- [DATA SUPPLIED]
----------
# Abnormal abdomen morphology

Organism: Homo sapiens
Source: Human Phenotype Ontology gene annotations
Further genes annotated only to more specific terms: 909

A structural abnormality of the abdomen ('belly'), that is, the part of the body between the pelvis and the thorax.

Genes with this phenotype in their diseases (4):
- TMEM67 (transmembrane protein 67): COACH syndrome 1 (OMIM:216360)
- SPTBN1 (spectrin beta, non-erythrocytic 1): developmental delay, impaired speech, and behavioral abnormalities (OMIM:619475, 1/29)
- ESCO2 (establishment of sister chromatid cohesion N-acetyltransferase 2): Juberg-Hayward Syndrome (OMIM:216100)
- MCOLN1 (mucolipin TRP cation channel 1): mucolipidosis type IV (OMIM:252650)

Identifier: HP:0001438
Synonyms: Abnormality of abdomen morphology; Abnormality of abdomen structure; Abnormality of the abdomen
Parent terms: is a Abnormality of the digestive system
Child terms with annotated genes: Ascites (147); Visceromegaly (797); Abdominal organ duplication (51); Abdominal mass (34); Pelvic mass (3); Abdominal adhesions (1)
# parental behavior

Organism: Mus musculus
Source: Gene Ontology annotations
Aspect: biological process
Evidence codes: IDA direct assay; IMP mutant phenotype

A reproductive behavior in which a parent cares for and rears offspring.

Genes annotated directly (2):
- Gal (galanin and GMAP prepropeptide): acts upstream of or within, IDA PMID:24828191; IMP PMID:24828191
- Zfx (zinc finger protein X-linked): acts upstream of or within, IMP PMID:9187153

Further genes annotated to more specific terms (20):
- Avp (arginine vasopressin)
- Avpr1a (arginine vasopressin receptor 1A)
- Brinp1 (bone morphogenic protein/retinoic acid inducible neural specific 1)
- Crebrf (CREB3 regulatory factor)
- Crhbp (corticotropin releasing hormone binding protein)
- Dbh (dopamine beta hydroxylase)
- Drd1 (dopamine receptor D1)
- Fev (FEV transcription factor, ETS family member)
- Gnaq (guanine nucleotide binding protein, alpha q polypeptide)
- Hcn1 (hyperpolarization activated cyclic nucleotide gated potassium channel 1)
- Kalrn (kalirin, RhoGEF kinase)
- Mbd2 (methyl-CpG binding domain protein 2)
- Npas1 (neuronal PAS domain protein 1)
- Npas3 (neuronal PAS domain protein 3)
- Nr3c1 (nuclear receptor subfamily 3, group C, member 1)
- Oprk1 (opioid receptor, kappa 1)
- Oxt (oxytocin)
- Oxtr (oxytocin receptor)
- Prl (prolactin)
- Pten (phosphatase and tensin homolog)

Identifier: GO:0060746
Parent terms: is a reproductive behavior
Child terms with annotated genes: maternal behavior (20)
Compound: DESFLURANE
Species: Homo sapiens
Database: DGIdb

Targets (30):
- ATP2C1 (ATPase secretory pathway Ca2+ transporting 1): TEND, TdgClinicalTrial
- ATP5F1D (ATP synthase F1 subunit delta): TEND, TdgClinicalTrial
- CACNA1S (calcium voltage-gated channel subunit alpha1 S): PharmGKB
- GABRA1 (gamma-aminobutyric acid type A receptor subunit alpha1): positive modulator; ChEMBL, TEND, TdgClinicalTrial
- GABRA2 (gamma-aminobutyric acid type A receptor subunit alpha2): positive modulator; ChEMBL
- GABRA3 (gamma-aminobutyric acid type A receptor subunit alpha3): positive modulator; ChEMBL
- GABRA4 (gamma-aminobutyric acid type A receptor subunit alpha4): positive modulator; ChEMBL
- GABRA5 (gamma-aminobutyric acid type A receptor subunit alpha5): positive modulator; ChEMBL
- GABRA6 (gamma-aminobutyric acid type A receptor subunit alpha6): positive modulator; ChEMBL
- GABRB1 (gamma-aminobutyric acid type A receptor subunit beta1): positive modulator; ChEMBL
- GABRB2 (gamma-aminobutyric acid type A receptor subunit beta2): positive modulator; ChEMBL
- GABRB3 (gamma-aminobutyric acid type A receptor subunit beta3): positive modulator; ChEMBL
- GABRD (gamma-aminobutyric acid type A receptor subunit delta): positive modulator; ChEMBL
- GABRE (gamma-aminobutyric acid type A receptor subunit epsilon): positive modulator; ChEMBL
- GABRG1 (gamma-aminobutyric acid type A receptor subunit gamma1): positive modulator; ChEMBL
- GABRG2 (gamma-aminobutyric acid type A receptor subunit gamma2): positive modulator; ChEMBL
- GABRG3 (gamma-aminobutyric acid type A receptor subunit gamma3): positive modulator; ChEMBL
- GABRP (gamma-aminobutyric acid type A receptor subunit pi): positive modulator; ChEMBL
- GABRQ (gamma-aminobutyric acid type A receptor subunit theta): positive modulator; ChEMBL
- GLRA1 (glycine receptor alpha 1): positive modulator; ChEMBL, TEND, TdgClinicalTrial
- GLRB (glycine receptor beta): positive modulator; ChEMBL
- GRIA1 (glutamate ionotropic receptor AMPA type subunit 1): TEND, TdgClinicalTrial
- KCNA1 (potassium voltage-gated channel subfamily A member 1): TEND, TdgClinicalTrial
- KCNK10 (potassium two pore domain channel subfamily K member 10): potentiator; ChEMBL
- KCNK18 (potassium two pore domain channel subfamily K member 18): potentiator; ChEMBL
- KCNK2 (potassium two pore domain channel subfamily K member 2): potentiator; ChEMBL
- KCNK3 (potassium two pore domain channel subfamily K member 3): potentiator; ChEMBL
- KCNK9 (potassium two pore domain channel subfamily K member 9): potentiator; ChEMBL
- MT-ND1 (mitochondrially encoded NADH dehydrogenase 1): TEND, TdgClinicalTrial
- RYR1 (ryanodine receptor 1): PharmGKB
Organism: Mus musculus
Source: miEAA, miRTarBase mature

microRNAs (1):
mmu-miR-425-5p

microRNA set: Egfl7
----------
Scan the listing above for the line that has "- Oprk1 (opioid receptor, kappa 1)", then copy exactly from that line through the line that has "- GABRA3 (gamma-aminobutyric".

- Oprk1 (opioid receptor, kappa 1)
- Oxt (oxytocin)
- Oxtr (oxytocin receptor)
- Prl (prolactin)
- Pten (phosphatase and tensin homolog)

Identifier: GO:0060746
Parent terms: is a reproductive behavior
Child terms with annotated genes: maternal behavior (20)
Compound: DESFLURANE
Species: Homo sapiens
Database: DGIdb

Targets (30):
- ATP2C1 (ATPase secretory pathway Ca2+ transporting 1): TEND, TdgClinicalTrial
- ATP5F1D (ATP synthase F1 subunit delta): TEND, TdgClinicalTrial
- CACNA1S (calcium voltage-gated channel subunit alpha1 S): PharmGKB
- GABRA1 (gamma-aminobutyric acid type A receptor subunit alpha1): positive modulator; ChEMBL, TEND, TdgClinicalTrial
- GABRA2 (gamma-aminobutyric acid type A receptor subunit alpha2): positive modulator; ChEMBL
- GABRA3 (gamma-aminobutyric acid type A receptor subunit alpha3): positive modulator; ChEMBL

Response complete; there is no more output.